Article ID Journal Published Year Pages File Type
975223 The North American Journal of Economics and Finance 2013 10 Pages PDF
Abstract

This paper uses a multivariate GARCH framework to examine how the 2008 moratorium on short-selling affected the systemic return-risk across three firms at the center of the subprime mortgage crises: Fannie Mae and Freddie Mac, the two largest buyers of US home mortgages; and American International Group, a major insurer of mortgage-backed securities.
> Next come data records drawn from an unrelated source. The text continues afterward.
Cardiolipin Biosynthesis CL(a-13:0/i-21:0/i-22:0/i-17:0) (SMP0048452, PW049358)

Organism: Homo sapiens
Category: Disease

Steps
1. NADH + Dihydroxyacetone phosphate + Hydrogen Ion => NAD + Glycerol 3-phosphate; catalysed by Glycerol-3-phosphate dehydrogenase [NAD(+)], cytoplasmic (GPD1)
2. Anteisotridecanoyl-CoA + Glycerol 3-phosphate => Coenzyme A + LPA(a-13:0/0:0); catalysed by Glycerol-3-phosphate acyltransferase 1, mitochondrial (GPAM)
3. Isoheneicosanoyl-CoA + LPA(a-13:0/0:0) => Coenzyme A + PA(a-13:0/i-21:0); catalysed by 1-acyl-sn-glycerol-3-phosphate acyltransferase epsilon (AGPAT5)
4. Cytidine triphosphate + PA(a-13:0/i-21:0) => CDP-DG(a-13:0/i-21:0) + Pyrophosphate; catalysed by Phosphatidate cytidylyltransferase 2 (CDS2); EC 2.7.7.41
5. CDP-DG(a-13:0/i-21:0) + Glycerol 3-phosphate => Cytidine monophosphate + PGP(a-13:0/i-21:0); catalysed by CDP-diacylglycerol--glycerol-3-phosphate 3-phosphatidyltransferase, mitochondrial (PGS1); EC 2.7.8.5
6. PGP(a-13:0/i-21:0) + Water => PG(a-13:0/i-21:0) + Phosphate; catalysed by Phosphatidylglycerophosphatase and protein-tyrosine phosphatase 1 (PTPMT1)
7. PG(a-13:0/i-21:0) + CDP-DG(i-22:0/i-17:0) => Cytidine monophosphate + CL(a-13:0/i-21:0/i-22:0/i-17:0); catalysed by Cardiolipin synthase (CRLS1)

Linked pathways
Glycolysis via Dihydroxyacetone phosphate

Proteins
Phosphatidate cytidylyltransferase 2 (CDS2, O95674); Cardiolipin synthase (CRLS1, Q9UJA2); CDP-diacylglycerol--glycerol-3-phosphate 3-phosphatidyltransferase, mitochondrial (PGS1, Q32NB8); Glycerol-3-phosphate acyltransferase 1, mitochondrial (GPAM, Q9HCL2); Glycerol-3-phosphate dehydrogenase [NAD(+)], cytoplasmic (GPD1, P21695); Phosphatidylglycerophosphatase and protein-tyrosine phosphatase 1 (PTPMT1, Q8WUK0); 1-acyl-sn-glycerol-3-phosphate acyltransferase epsilon (AGPAT5, Q9NUQ2)

Metabolites
Anteisotridecanoyl-CoA; CDP-DG(a-13:0/i-21:0); CDP-DG(i-22:0/i-17:0); CL(a-13:0/i-21:0/i-22:0/i-17:0); Coenzyme A; Cytidine monophosphate; Cytidine triphosphate; Dihydroxyacetone phosphate; Glycerol 3-phosphate; Hydrogen Ion; Isoheneicosanoyl-CoA; LPA(a-13:0/0:0); NAD; NADH; PA(a-13:0/i-21:0); PG(a-13:0/i-21:0); PGP(a-13:0/i-21:0); Phosphate; Pyrophosphate; Water

Summary
Cardiolipin (CL) is an important component of the inner mitochondrial membrane where it constitutes about 20% of the total lipid composition. It is essential for the optimal function of numerous enzymes that are involved in mitochondrial energy metabolism. (Wikipedia) Cardiolipin biosynthesis occurs mainly in the mitochondria, but there also exists an alternative synthesis route for CDP-diacylglycerol that takes place in the endoplasmic reticulum. This second route may supplement this pathway. All membrane-localized enzymes are coloured dark green in the image. First, dihydroxyacetone phosphate (or glycerone phosphate) from glycolysis is used by the cytosolic enzyme glycerol-3-phosphate dehydrogenase [NAD(+)] to synthesize sn-glycerol 3-phosphate. Second, the mitochondrial outer membrane enzyme glycerol-3-phosphate acyltransferase esterifies an acyl-group to the sn-1 position of sn-glycerol 3-phosphate to form 1-acyl-sn-glycerol 3-phosphate (lysophosphatidic acid or LPA). Third, the enzyme 1-acyl-sn-glycerol-3-phosphate acyltransferase converts LPA into phosphatidic acid (PA or 1,2-diacyl-sn-glycerol 3-phosphate) by esterifying an acyl-group to the sn-2 position of the glycerol backbone. PA is then transferred to the inner mitochondrial membrane to continue cardiolipin synthesis. Fourth, magnesium-dependent phosphatidate cytidylyltransferase catalyzes the conversion of PA into CDP-diacylglycerol. Fifth, CDP-diacylglycerol--glycerol-3-phosphate 3-phosphatidyltransferase synthesizes phosphatidylglycerophosphate (PGP). Sixth, phosphatidylglycerophosphatase and protein-tyrosine phosphatase dephosphorylates PGP to form phosphatidylglycerol (PG). Last, cardiolipin synthase catalyzes the synthesis of cardiolipin by transferring a phosphatidyl group from a second CDP-diacylglycerol to PG. It requires a divalent metal cation cofactor. Newly synthesized cardiolipins undergo remodeling, a process carried out by the enzyme tafazzin. A mutated tafazzin gene disrupts this post-synthetic remodeling and causes Barth syndrome (BTHS), an X-linked human disease (PMID: 16973164). BTHS patients seem to lack acyl specificity and consequently, many potential cardiolipin species can exist (PMID: 16226238).

References
PMID 16678169, PMID 21173190, PMID 22409430, PMID 18238778, PMID 16460752, PMID 24549054, PMID 7772607, PMID 14702039, PMID 17974005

Wald coefficient tests indicate shocks in prior day returns manifest less systemic return-risk under the short-selling ban, thus coinciding with the regulatory intentions of the United States Securities and Exchange Commission (SEC), to “moderate the sudden and excessive fluctuations in securities prices.” The findings also agree with prior work in observing abnormal-negative returns for heavily shorted firms, and diminished negative skewness and kurtosis under binding short-selling constraints.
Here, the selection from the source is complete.